State Seismologist Dr. Jake Walter said to accomplish the goal of reducing the risk of strong earthquakes from wastewater injection, the state must add to its existing state seismic network. He explained it must build a system capable of providing the needed data 24 hours a day. Currently, the OGS seismic network detection capability ranges between 2.0 and 2.5 magnitude across Oklahoma.

“The cost associated with expanding the seismic network would be a relatively small investment that would help to ensure the safe development of Oklahoma’s billions of dollars worth of oil and natural gas,” said Dr. Walter. “When coupled with other data on oil and gas activities that we hope will be forthcoming, we could develop a framework that would enable operators to know before they commence operations just what the estimated seismicity risk could be, what steps to take beforehand and what to do during operations to minimize seismic hazards.”

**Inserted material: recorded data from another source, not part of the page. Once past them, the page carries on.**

# Vesicle

Organism: Homo sapiens
Source: Harmonizome dataset COMPARTMENTS Curated Protein Localization Evidence Scores 2025
Set type: cellular component
Association: protein-cellular component associations by integrating evidence from manual literature curation
Measurement: association by literature curation

Any small, fluid-filled, spherical organelle enclosed by membrane or protein. (Gene Ontology, GO_0031982)

Genes (1000):
SPPL3, SPG21, LPAR1, TMEM165, ZPBP, SLC17A6, PLA2G3, VGF, CLEC18A, CLEC18B, PPP1R21, ADAM15, DIAPH2, DYNC1I1, DYNC1I2, ATP7B, HLA-DMB, BHMT, MTM1, HFE, GPR143, DAGLA, RIPK2, CRYZL1, SLC35F1,
MAGEL2, KLHL12, RAPGEF6, RAPGEF1, RAPGEF2, GPHRA, WDR11, GCHFR, RFFL, BLOC1S6, SLC38A9, OCA2, YBX1, STARD3NL, CDIP1, CTSE, PDPN, GPR62, GPR61, TMEM33, PRSS37, WDR91, USP6NL, SCNN1B, FAM91A1,
EPHA3, ZFYVE21, COPS4, COPS5, SLC75A1, SLC31A1, SLC31A2, KIF16B, CEMIP, LACRT, PATE4, DST, ACY1, VPS53, CLEC18C, MAPK3, SERPINA5, HCK, DAB2, CRHR1, FCHO2, APBB2, SNX30, SNX33, SLC29A3,
CPA4, BAIAP2L2, F2RL1, TMEM67, PRKD2, VPS52, VPS51, KIAA0319L, LEPROT, GCH1, TBC1D16, TBC1D14, KIF9, LAPTM4A, LAPTM4B, LZTR1, AVL9, GPR15, ZNRF2, PLAA, CT55, LRPAP1, FYCO1, NSUN2, CALCRL,
ARHGAP21, ARHGAP26, SLA2, ACRV1, SPG11, SMIM22, LMTK2, ABHD17A, TM9SF4, PLA2G4B, MTOR, HIP1, CSPG5, RAB39B, RAB39A, PRSS57, DMTN, PMEPA1, ANKRD13B, TRIM27, F2R, BAG6, FZD7, TBC1D23, TBC1D2B,
WDFY2, WDFY1, ACKR1, ACKR2, ACKR3, GPER1, ARHGEF2, ADGRF5, SLC30A10, USP32, LDLRAD4, ASAH2, CD81, CD86, ANKRD9, GRAP2, KCNH1, SAR1A, HLA-DMA, JMY, CNST, MMP14, DTNBP1, KIF12, NLRP5,
NAGLU, SNX17, SNX16, SNX14, SNX13, SNX11, ICAM1, DBH, PRDX3, SORD, GPRC5B, GRM4, FLT1, MARVELD3, MARVELD2, RNASE6, DGKH, DGKD, BLOC1S5, BLOC1S3, APPBP2, EXOC8, ANG, CLN6, ABCA3,
SPACA4, SPACA7, CLEC16A, MAP2K2, MAP2K1, SPX, SPPL2B, THSD1, AFTPH, TUBG1, MRC1, DENND6A, SLC39A14, ZFYVE26, TPCN2, ZFYVE28, TBC1D5, ATG16L1, TREML1, LGR6, TMEM127, STX8, TCP11, BRCA2, DAB2IP,
NISCH, PKN1, KCNE3, CUBN, ACTL7A, RAB20, ARRDC2, ARRDC3, RABGAP1L, TGFBR1, PNKD, WDR54, PARM1, HAS2, FGFR4, FGFR3, BIRC6, F8A1, F8A3, TNFAIP1, DEFB106A, DEFB106B, SGK3, SLC39A2, SLC39A4,
RET, TMEM63B, RBMX, CORO1C, CARTPT, LITAF, SNX7, SNX4, SNX8, GABRA2, NEU3, SLC30A9, SLC30A1, SCNN1G, PML, CCZ1B, TMEM198, FFAR4, RAP2A, ALS2, OSBPL6, TMEM175, CCDC62, RNF167, MICALL1,
NOD2, AKT1, ZDHHC5, WFS1, SLC35G2, ATG9A, CD164, PRICKLE1, SPINK5, SPINK2, CYTIP, CD1E, SLC46A1, ACTG1, DNER, IFITM3, ZFYVE9, CCDC88A, SLC26A4, SLC26A7, AP5S1, IYD, WDR81, SLC5A7, SLC6A4,
WIPI1, PDE6D, NCALD, CD274, ABCC4, IL4I1, XPNPEP2, SRI, AKAP5, OVGP1, TAOK2, ERBB2, AHNAK, KRTDAP, MICAL1, ZDHHC17, OR2A4, ATP13A3, IFITM2, LIPG, LIPF, ACTL9, TMEM9B, TMEM98, MAP1LC3B,
STAM, FGFRL1, RAB11FIP1, RAB11FIP4, CLIP3, MAPKAP1, PTP4A2, TMEM230, PRSS16, MTMR4, SCYL1, S1PR1, CDK2, SGSM2, SGSM1, F8A2, SLC45A2, DMXL2, TMEM9, PODXL, SLC9A5, SLC9A3, HNRNPA2B1, SLC12A1, SLC12A3,
MTSS1, APOLD1, CCR5, C2CD5, VPS54, MON1A, MON1B, EXPH5, ARHGAP10, STARD3, GPR135, FASLG, AP5M1, ANKRD13A, TBC1D2, TBC1D7, SH3BP5, REP15, MFSD8, OCLN, SCAMP5, TSPAN4, THBS2, FCMR, HSPA4,
CYLC1, VASN, KIF5B, ADRB1, IQCF1, TMPRSS4, HIP1R, ADD2, SPRR2A, SPRR2B, OR51E2, KIR2DL4, PIP5K1C, CMA1, NTS, TUBGCP4, KIF13A, HPS1, USP8, USP6, SEPTIN14, RELCH, ECPAS, CARMIL2, RMC1,
MARCHF1, CFAP65, ENTR1, SEPTIN5, RUBCN, PLPP2, HEXD, KNL1, MINDY4, TEPSIN, PHETA1, DIPK2A, DENND10, MARCHF3, MARCHF2, ENTREP1, BLTP3B, CBLIF, BLTP3A, PHETA2, DYNLT4, SPAAR, VMA12, VMA22, ITGA1,
UPK2, CFI, ZNF114, PRKAR2A, PRKAR2B, B3GAT3, CALM3, UPK1B, GCNT3, LPCAT1, NPC1, DAG1, FCER1G, BTG2, GGA1, PSMB6, PSMB4, VPS13D, TMEM163, WNT1, WNT4, PCSK9, PCSK1, PCSK4, FAM151A,
TMC5, ADCY1, REG1B, BPNT1, SERPINB3, HIRA, GLIPR1, FBF1, ACTN3, TMEM256, TYR, PDXK, LGMN, APEH, NKX6-1, STOM, GPC1, DCXR, ARCN1, DEFA1B, NID1, CTSK, GLUL, PDGFC, FERMT3,
HNMT, CDH17, DEFA4, DEFA1, GSTA2, KIFC3, PROS1, YWHAQ, YWHAG, YWHAE, CHST14, GRIA4, PPIC, PPIB, PPIA, AMN, EPHA4, ARL6, MOB1A, MOB1B, ITGB1, ITGB5, ITGB7, FGB, EXT2,
LY96, ABCB1, ABCB6, ABCB4, ANTXR1, ANTXR2, PTPN23, SERPINI1, MYCBP2, SIRPA, TRAPPC9, TRAPPC1, IGF1, CXADR, GALNS, DYNLL1, COL1A2, EPCAM, COL6A2, LRRK2, CALB1, OCIAD2, SEC14L2, IL15, AKR1B1,
DSC3, SOD3, SOD1, VWA2, CUZD1, WNT7A, RPS29, DIAPH1, CD248, PFKL, CLEC4E, CLEC4D, PGK2, CDH11, CDH13, CDH15, NIPBL, TREH, GART, ATAD2, TCIRG1, LAIR1, SCRN2, HPX, HPD,
ADAM9, ITM2C, HOOK3, CAMK2B, JAK2, ZNF547, DUOX2, CDHR2, GLOD4, QDPR, PF4, HSPA13, CXCR1, AQP5, ACTC1, FTH1, S100A11, SERPINB13, SERPINB12, GSTT2B, HCRT, PSMD3, PLBD2, CRNN, SLC13A3,
GHDC, APP, IGFBP7, CLIC3, DYNC1LI1, KCNK6, MFGE8, ATP6V0A4, ATP6V0A1, MARCKS, INSR, SPTBN4, PCDHGB5, GLB1, EDIL3, APBA1, STAB2, AXL, LMNB2, APPL1, ACE, ACD, KRT16, KRT10, KRT18,
ALDH1L1, GNG7, CTNS, FCN2, SCGB1A1, HMOX2, PDCD6, IL12A, PDCD10, MGST1, ACTR1B, MCTP1, RUFY2, ACSM1, ABHD6, TWF2, TBC1D21, C1RL, SLC27A2, ENDOD1, ABCA12, TIMP3, PLOD2, PIK3C2A, DCSTAMP,
FUT6, FUT3, BLVRB, STARD4, F13A1, MGAT5, MAN2B2, FSTL1, UBB, VCAM1, TMX3, FLG2, ASL, ASAH1, NCAPG, PARP4, GALNT15, SEC31A, VOPP1, PSMA5, SLC34A2, LYZL4, FRMPD3, TGM4, RALB,
ATP6V1C2, VPS37C, VPS37B, TTF2, CBR1, ANXA4, SLC19A1, PGM2, THY1, ERAP1, GNB2, BPTF, FLNB, SIAE, EFEMP1, WNT5A, ANPEP, DDAH1, GALNT3, KIF1B, CD109, CACNG8, CTDSP1, CTDSPL, GPD1,
SLIT2, MYRIP, PDE8A, AREG, TMEM52B, PRDX5, PRDX2, MMRN1, CSTB, CD3D, GALM, ALDH1A1, FXYD2, RBP5, RHOC, RHOB, RHOD, TRAF3, TMEM184A, NRSN2, GPT, SCIN, PRSS23, RNASE3, RNASE2,
NKD2, TXNDC16, TECTA, ALDH8A1, ANKRD44, FNBP1L, ITIH1, ITIH4, CCDC136, SNF8, CAND1, LUZP1, BCR, BMP3, HSP90B1, KRT74, KRT71, KRT73, KRT72, KRT78, GNAQ, ACTR3, SEC24D, PMEL, RUVBL2,
LUM, STX5, TFRC, TFR2, GTPBP2, ATP8B4, LY75-CD302, MCOLN1, CRK, GPD1L, PSCA, VPS26A, RAB24, ARRDC4, ALCAM, CCT6A, CANT1, GMFG, FSCN1, HPGD, TGFBRAP1, RPL34, PCDH7, TNFRSF8, NCKAP1L,
CA2, CA4, CXCL1, AP2S1, HDHD2, SLC5A10, MITD1, SLC39A5, ALYREF, SEMA5A, VAMP1, VAMP8, CRYL1, SLC23A1, SEC13, NPRL3, NAGA, PGAP1, CCT8, CCT2, CCT3, CCT4, CCT5, CMBL, C1GALT1C1,
ATP1B3, FABP5, GRIA2, SH3BGRL3, LRG1, LILRB4, LILRB2, PRL, TYRP1, NUDT9, NUDT5, FETUB, SLC16A1, SLC15A4, AIFM2, TUBB4A, NME2, FREM2, PTAFR, CSH2, ATP8A1, UMOD, SIRPB1, MICALL2, AZGP1,
PCBD1, KRT28, KRT27, KRT24, SRP14, NCF1, DPEP1, TNK2, GPR155, KPNB1, HGD, PKP1, WNT3A, RAB18, TINAGL1, SEC23A, GAA, PON3, CPNE2, PDIA3, ADRB2, CXXC1, PGAM2, FABP1, BTC,
SCGB3A1, SCGB3A2, NANOS3, PPBP, SPINK1, KREMEN2, ENPEP, PTX3, RHOF, DDB1, RAB9A, BPGM, ATP11A, ROBO4, SLC26A2, SLC26A6, SCG5, EGFR, ADAMTS3, CILP2, SLC5A1, NAPSA, ATP6V1A, MVP, ALK,
MALL, CD9, ENPP6, DNM2, SLC6A19, CFL2, CAMK4, LAPTM5, TMPRSS11D, LRGUK, XPNPEP1, GGCT, LHCGR, GJA1, QPRT, CPPED1, BAX, ATP6V1B2, NCSTN, SLC22A11, CES3, CPNE9, CPNE7, CPNE4, ZDHHC11,
HINT1, EEF2, GPR161, FAM170B, RAB4B, SECTM1, TMEM95, RPS11, PTPRU, PTPRN, GGTLC3, EIF4A1, LTBP3, MLPH, DEFB1, TEX101, LCAT, GUSB, HPRT1, CLEC3B, AMBP, TAF6L, AGL, AGA, HPR,
HMCN1, ARF6, ARF4, CDC37L1, SUB1, FCGR2A, OLA1, COL6A3, CKB, CUL3, FCER2, MMGT1, CD79B, LDHAL6A, PA2G4, GRB2, CXCL12, HLA-DRA, NAAA, CDK1, PRKCI, RPL14, PDZK1IP1, SAT2, GSTCD,
UBXN6, SSBP1, NDUFC2, RNPEP, TSPO, SLC9A1, PCBP1, SEMA3C, C1QTNF3, NDUFAB1, HEBP2, LSP1, A2ML1, EGF, SLC12A9, PSME1, S100P, CACNG2, ATP2B3, PABPC3, AASDHPPT, PGLYRP2, SAA4, KPRP, CP,
AP3B2, PPP1CB, ARPC2, ARPC5, IL7R, TRIP11, FRK, COPE, PRKRIP1, SOAT1, ARL8A, IQGAP1, ZG16B, MS4A3, LAMTOR1, LAMTOR3, GPM6A, RPS27A, ABHD14B, LY6K, SCAMP2, TSPAN3, TSPAN8, ARMC8, ARMC3,
HSPA9, GC, SFT2D2, TMEM192, UXS1, SDCBP2, RPS3, VDAC1, RPS9, RPL23, COMMD9, CNIH3, JADE2, BCAM, RHCG, SEMA4C, MGAT4A, TPT1, SCEL, DIP2B, CAPN2, GPX3, AVPR1A, HPS5, HPS6,
HPS3, C3AR1, GBP7, OTOF, ALDOC, BET1L, TOMM70, PIP4P2, DARS1, MACROH2A1, WASHC2A, DERPC, GARS1, H2AZ2, H2BC5, NSG2, PLPP1, VEGFD, ACOD1, VPS50, H2BC14, H2AC1, TBC1D3I, TEKTL1, DRC9

Link: http://amigo.geneontology.org/amigo/term/GO:0031982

Despite the new steps announced this week for the STACK and SCOOP, the regulators and scientists also believe the threat of earthquakes in those two oil plays is much smaller than the chance of earthquakes caused by wastewater injection in the north central part of the state.

“There is broad agreement among researchers that disposal of these large amounts of water into the Arbuckle, the state’s deepest formation, can be linked to the high earthquake rate we saw in recent years within parts of the Area of Interest,” said Baker. “By comparison, the SCOOP and STACK plays have very small amounts of produced water and whatever earthquake activity there is, tends to be much smaller.”

He said less than four percent of detectable induced earthquake activity in the state can be linked to hydraulic fracturing.

“While the earthquake rate in the large AOI has been dropping since limits on disposal were put in place by the OGCD, disposal into the Arbuckle formation with the AOI is still the larger concern,” added Baker.